Work instructions: Beneath this line is the data. Output exactly the lines from the line with "Model Exported from" to the line with "CMP + H2O =>", both ends included, and nothing more.
=== Section Start ===
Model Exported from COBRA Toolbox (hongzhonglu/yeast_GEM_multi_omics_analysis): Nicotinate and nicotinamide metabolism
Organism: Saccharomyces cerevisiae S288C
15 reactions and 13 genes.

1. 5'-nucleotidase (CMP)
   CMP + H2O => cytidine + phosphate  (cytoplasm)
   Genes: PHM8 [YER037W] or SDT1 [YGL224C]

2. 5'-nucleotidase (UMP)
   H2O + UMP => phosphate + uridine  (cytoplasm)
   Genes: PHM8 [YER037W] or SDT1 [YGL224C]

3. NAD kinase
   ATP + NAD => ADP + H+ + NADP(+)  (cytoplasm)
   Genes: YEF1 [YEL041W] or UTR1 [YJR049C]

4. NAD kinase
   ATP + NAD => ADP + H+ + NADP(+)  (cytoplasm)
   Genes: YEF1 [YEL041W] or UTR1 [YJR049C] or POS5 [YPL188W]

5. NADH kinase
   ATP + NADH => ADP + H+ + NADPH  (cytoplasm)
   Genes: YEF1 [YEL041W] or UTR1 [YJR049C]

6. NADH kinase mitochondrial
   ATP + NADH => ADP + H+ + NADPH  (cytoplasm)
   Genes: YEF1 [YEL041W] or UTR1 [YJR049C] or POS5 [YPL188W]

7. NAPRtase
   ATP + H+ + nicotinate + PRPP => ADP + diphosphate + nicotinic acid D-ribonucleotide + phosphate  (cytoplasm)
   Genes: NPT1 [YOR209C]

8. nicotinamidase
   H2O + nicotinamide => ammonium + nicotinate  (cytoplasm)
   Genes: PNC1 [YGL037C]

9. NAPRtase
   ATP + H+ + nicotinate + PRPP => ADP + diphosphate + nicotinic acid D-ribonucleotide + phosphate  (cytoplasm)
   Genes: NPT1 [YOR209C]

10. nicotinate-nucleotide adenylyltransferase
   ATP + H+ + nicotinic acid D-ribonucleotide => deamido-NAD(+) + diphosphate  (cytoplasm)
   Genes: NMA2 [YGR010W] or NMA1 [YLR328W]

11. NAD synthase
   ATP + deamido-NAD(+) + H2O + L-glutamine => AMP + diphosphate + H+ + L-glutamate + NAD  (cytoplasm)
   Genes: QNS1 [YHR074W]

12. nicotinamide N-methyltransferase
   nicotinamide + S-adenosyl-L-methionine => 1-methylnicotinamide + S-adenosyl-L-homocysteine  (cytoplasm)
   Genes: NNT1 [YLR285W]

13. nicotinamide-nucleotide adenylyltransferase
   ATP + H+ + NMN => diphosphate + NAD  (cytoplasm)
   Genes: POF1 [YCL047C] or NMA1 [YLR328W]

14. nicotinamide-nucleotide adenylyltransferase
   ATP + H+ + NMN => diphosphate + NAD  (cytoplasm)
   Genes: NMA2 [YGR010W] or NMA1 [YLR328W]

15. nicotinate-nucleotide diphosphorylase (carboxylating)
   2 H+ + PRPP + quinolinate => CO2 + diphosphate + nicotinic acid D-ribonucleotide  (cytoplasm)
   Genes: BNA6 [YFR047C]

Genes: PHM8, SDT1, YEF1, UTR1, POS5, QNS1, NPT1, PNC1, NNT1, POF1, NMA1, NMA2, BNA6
=== Section End ===
=== Section Start ===
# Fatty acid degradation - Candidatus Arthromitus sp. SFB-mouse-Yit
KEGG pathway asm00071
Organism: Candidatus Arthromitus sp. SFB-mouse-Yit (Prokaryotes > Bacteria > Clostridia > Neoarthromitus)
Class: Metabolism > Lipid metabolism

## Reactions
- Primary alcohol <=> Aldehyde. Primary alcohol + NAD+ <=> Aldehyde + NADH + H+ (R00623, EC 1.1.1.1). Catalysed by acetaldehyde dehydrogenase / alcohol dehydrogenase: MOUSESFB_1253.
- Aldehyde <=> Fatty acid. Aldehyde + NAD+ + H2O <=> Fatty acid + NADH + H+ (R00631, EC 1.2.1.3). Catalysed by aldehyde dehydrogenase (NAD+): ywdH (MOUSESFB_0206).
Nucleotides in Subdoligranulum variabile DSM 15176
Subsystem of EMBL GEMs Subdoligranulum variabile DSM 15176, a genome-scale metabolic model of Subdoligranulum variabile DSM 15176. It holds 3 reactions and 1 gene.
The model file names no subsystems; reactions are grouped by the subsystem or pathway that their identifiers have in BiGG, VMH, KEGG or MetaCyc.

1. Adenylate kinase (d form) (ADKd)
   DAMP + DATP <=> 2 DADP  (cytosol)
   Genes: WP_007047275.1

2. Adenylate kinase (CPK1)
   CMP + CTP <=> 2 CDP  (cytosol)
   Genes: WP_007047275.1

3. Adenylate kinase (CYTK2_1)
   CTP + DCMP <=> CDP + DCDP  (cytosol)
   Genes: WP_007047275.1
=== Section End ===
=== Section Start ===
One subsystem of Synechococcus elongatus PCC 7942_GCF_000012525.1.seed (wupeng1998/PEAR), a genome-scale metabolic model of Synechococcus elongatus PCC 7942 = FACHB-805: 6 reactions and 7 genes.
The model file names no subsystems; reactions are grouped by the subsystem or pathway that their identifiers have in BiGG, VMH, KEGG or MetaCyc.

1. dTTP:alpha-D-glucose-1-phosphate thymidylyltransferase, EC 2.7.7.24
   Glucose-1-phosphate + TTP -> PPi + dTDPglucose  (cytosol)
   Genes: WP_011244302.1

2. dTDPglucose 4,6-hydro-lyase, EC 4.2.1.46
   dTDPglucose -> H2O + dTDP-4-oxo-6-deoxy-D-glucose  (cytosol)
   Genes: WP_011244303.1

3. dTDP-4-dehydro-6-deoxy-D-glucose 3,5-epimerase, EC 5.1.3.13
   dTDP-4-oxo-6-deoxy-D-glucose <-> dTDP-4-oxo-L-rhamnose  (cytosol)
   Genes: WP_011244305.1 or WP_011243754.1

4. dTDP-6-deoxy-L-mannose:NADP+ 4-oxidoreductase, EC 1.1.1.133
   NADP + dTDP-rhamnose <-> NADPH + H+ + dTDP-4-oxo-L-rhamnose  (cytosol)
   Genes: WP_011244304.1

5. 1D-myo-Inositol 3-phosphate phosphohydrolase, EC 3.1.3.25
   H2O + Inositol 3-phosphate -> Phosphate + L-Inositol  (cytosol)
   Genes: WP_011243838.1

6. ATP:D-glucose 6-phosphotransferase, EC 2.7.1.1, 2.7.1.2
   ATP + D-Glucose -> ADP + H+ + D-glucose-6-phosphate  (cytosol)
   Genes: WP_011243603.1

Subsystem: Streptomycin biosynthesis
=== Section End ===
Response area:
Model Exported from COBRA Toolbox (hongzhonglu/yeast_GEM_multi_omics_analysis): Nicotinate and nicotinamide metabolism
Organism: Saccharomyces cerevisiae S288C
15 reactions and 13 genes.

1. 5'-nucleotidase (CMP)
   CMP + H2O => cytidine + phosphate  (cytoplasm)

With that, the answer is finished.